UK State Visit: Singapore, UK to renew science research tie-up

Singapore's President Tony Tan Keng Yam gives a speech at a banquet in his honour at the Guildhall in central London on Oct 22, 2014.
Singapore's President Tony Tan Keng Yam gives a speech at a banquet in his honour at the Guildhall in central London on Oct 22, 2014.

LONDON - Singapore and Britain will renew a partnership in scientific research first formalised in 2004, President Tony Tan Keng Yam announced in London on Wednesday.

The tie-up, known as the United Kingdom-Singapore Innovation and Research Partnership, entails students and researchers from both countries going on exchange programmes, and sharing research and development activities and infrastructure.

There will also be joint funding of research.

An earlier agreement to partner in scientific research was made in 2004 by Prime Minister Lee Hsien Loong and then British Prime Minister Tony Blair.

Announcing this renewed tie-up yesterday at Britain's premier science institution, the Royal Society, Dr Tan noted that both Singapore and Britain face similar challenges such as urbanisation, ageing, health care and environmental sustainability.

He said Singapore sees itself playing a role in the scientific search for answers, and has established research collaborations with many world-renowned universities including Cambridge University in Britain.

"Such challenges cannot be solved by any one nation and the future of research lies in international and multidisciplinary collaborations," said Dr Tan, who is on a state visit to Britain this week.

Yesterday, the Royal Society conferred on him the King Charles II medal, given to foreign heads of state who have played a big role in furthering scientific research in their country.

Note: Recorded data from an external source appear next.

NSP 805
Cavia, Comparative Toxicogenomics Database, MeSH C082248

NSP 805 results in decreased activity of protein:
- PDE3A (PMID 7687727)
# 3-Mercaptolactate
KEGG compound C05823
Also called: L-3-Mercaptolactate; (R)-3-Mercaptolactate

[Properties]
Formula: C3H6O3S
Exact mass: 122.0038
Mol weight: 122.15

[Reactions]
3-Mercaptolactate + NAD+ <=> Mercaptopyruvate + NADH + H+ (R03104, EC 1.1.1.27)

[Pathways]
Cysteine and methionine metabolism (map00270)
Metabolic pathways (map01100)

[Cross-references]
PubChem: 8118
ChEBI: 197142 28580
NIKKAJI: J397.550I
(1,4-Anhydro-Gal)1 (Gal)2 (L3,6-Anhydro-Gal)1 (S)1
KEGG glycan G07297

Properties:
  Mass: 710.6
  Composition: (1,4-Anhydro-Gal)1 (Gal)2 (L3,6-Anhydro-Gal)1 (S)1
Curated lipid reactions of one Homo sapiens enzyme (SwissLipids):

- NAD+ + 20-hydroxy-(5Z,8Z,11Z,14Z)-eicosatetraenoate => NADH + H+ + 20-oxo-(5Z,8Z,11Z,14Z)-eicosatetraenoate [RHEA:39800]
- 20-oxo-(5Z,8Z,11Z,14Z)-eicosatetraenoate + H2O + NAD+ => 2 H+ + NADH + (5Z,8Z,11Z,14Z)-eicosatetraenedioate [RHEA:39804]
- 9-cis-retinol + NAD+ => H+ + NADH + 9-cis-retinal [RHEA:42053]
- NAD+ + all-trans-retinol => H+ + NADH + all-trans-retinal [RHEA:21285]

The entry described above is ADH4 (All-trans-retinol dehydrogenase [NAD(+)] ADH4, P08319), Homo sapiens.
MNXR204785: reaction in the MetaNetX namespace

Reaction: (4Z,7Z,10Z,13Z,16Z)-docosapentaenoyl-CoA (MNXM1106061) + O2 (MNXM735438) = 2,4,7,10,13,16-docosahexenoylcoa (MNXM1560604) + H2O2 (MNXM732620)
Mass and charge balanced.

The same reaction in each source database:
- VMH FAOXC225C226x: O2 + docosa-4,7,10,13,16-pentaenoyl coenzyme A => Hydrogen peroxide + 2,4,7,10,13,16-docosahexenoylcoa
Organism: Homo sapiens
Source: PhosphoSitePlus regulatory sites

Modified sites with a known effect (3):
- K10 sumoylation: MFDPVPVkQEAMDPV | function: molecular association, regulation | process: transcription, inhibited | PMID 15684403
- K198 sumoylation: PISQKKIkIEPGIEP | function: molecular association, regulation | process: transcription, inhibited | PMID 15684403
- S250 phosphorylation: KRPLPVEsPDTQRKR | function: molecular association, regulation | process: transcription, inhibited | other binding: DNA (induced) | PMID 25659434

Protein: KLF3 (KLF transcription factor 3)
Protein type: C2H2-type zinc finger protein; DNA-binding; Transcription factor
UniProt: P57682
CGP55845
Type: synthetic organic

Targets:
1. GABAB receptor [Gabbr1|Gabbr2|Kctd8|Kctd12|Kctd16] (antagonist; pIC50 9.8; rat; PMID 12037141)
2. GABAB receptor [GABBR1|GABBR2|KCTD8|KCTD12|KCTD16] (antagonist; pKi 7.8; human; PMID 11082110)
MNXR154789: reaction in the MetaNetX namespace

Reaction: Carbamoyl phosphate (MNXM1092721) + L-aspartate (MNXM1364497) = N-carbamoyl-L-aspartate (MNXM1093426) + phosphate (MNXM9)
Not balanced or not checked.
Compounds:
- Carbamoyl phosphate (MNXM1092721; biggM:cmylphosph)
- L-aspartate (MNXM1364497; chebi:29991), C4H6NO4, charge -1, SMILES [NH3+][C@@H](CC(=O)[O-])C(=O)[O-]
- N-carbamoyl-L-aspartate (MNXM1093426; biggM:ncmylasp)
- phosphate (MNXM9; chebi:43474), HO4P, charge -2, SMILES [H]OP(=O)([O-])[O-]

The same reaction in each source database:
- BiGG ASPCMY: H+ + Phosphate + N-carbamoyl-L-aspartate = L-Aspartate + Carbamoyl phosphate
SynGO synapse annotation of Gripap1
Organism: Rattus norvegicus
Type: Gene Ontology causal activity model
Rationale: The data in figure 5 shows the involvement of GRASP-1 (GRIPAP1) in the transport of postsynaptic RER into the spine.. Experimental description: from M&M; "Primary hippocampal cultures were prepared from embryonic day 18 (E18) rat brains" "Anti-GRASP-1 (#5285) was generated by immunizing rabbits with GST-GRASP-1(1-378) and used for immuno electronmicroscopy." "The rat GRASP-1 (accession NM_053807) smartpool siRNA (cat# L-096315-01) was from Dharmacon". NCBI GenBank accession NM_053807 confirms GRASP-1 streetname refers to gene GRIPAP1. "GRASP-1 truncation constructs and GRASP-1 mutant lacking aa280-300 were made with PCR from full-length GRASP-1 cDNA 1 [28]. GRASP-1* rescue constructs were prepared by a PCR-based strategy to introduce four silent substitutions in the target site. The target sequence GCTCTCTGAGAAATTGAAA was modified into GCTTTCGGAAAAGTTGAAA." Nucleotide BLAST of this sequence confirmed this is gene GRIPAP1.

Annotated activities:
1. activity of Gripap1 [RNAi, cell-based assay, confocal microscopy: PMID 20098723]
   part of: regulation of recycling endosome localization within postsynapse (occurs in glutamatergic synapse (part of hippocampal formation)) [PMID 20098723]

Gene products: Gripap1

Only four others - Emperor Akihito of Japan in 1997, Indian President Abdul Kalam in 2007, German Chancellor Angela Merkel in 2010 and Premier Wen Jiabao of China in 2011 - have received the medal.

Dr Tan, a mathematics and physics lecturer by training, recalled taking into account the impact of science as a Cabinet minister overseeing education, trade and industry and defence policy.

In his address to the Royal Society, whose fellows include Isaac Newton, Albert Einstein and Sir Stamford Raffles, who was also a botanist, Dr Tan said Singapore's development had been enabled by science, such as water desalination technology.

Dr Tan also said that investment in research and development has doubled since 1991 to 2.3 per cent of the country's gross domestic product now.

Royal Society president Paul Nurse, in paying tribute to Singapore's scientific achievements, called the Republic a "success story in global science and innovation". He noted Dr Tan's role in transforming research and development in Singapore, including as chairman of the National Research Foundation.

Yesterday, Dr Tan was also hosted to lunch by British Prime Minister David Cameron at 10 Downing Street, the official residence of British prime ministers.

They discussed issues such as the European Union-Singapore Free Trade Agreement and how to enhance science, research and education cooperation, and also exchanged views on regional and international developments.

This included the ongoing Ebola crisis, and lessons learnt from Singapore's experience in handling the Severe Acute Respiratory Syndrome crisis in 2003.

The President's schedule for the rest of Wednesday included a Deepavali celebration by the Singapore-United Kingdom Association, a visit by opposition leader Ed Miliband, as well as a banquet hosted by the Lord Mayor of the City of London Fiona Woolf.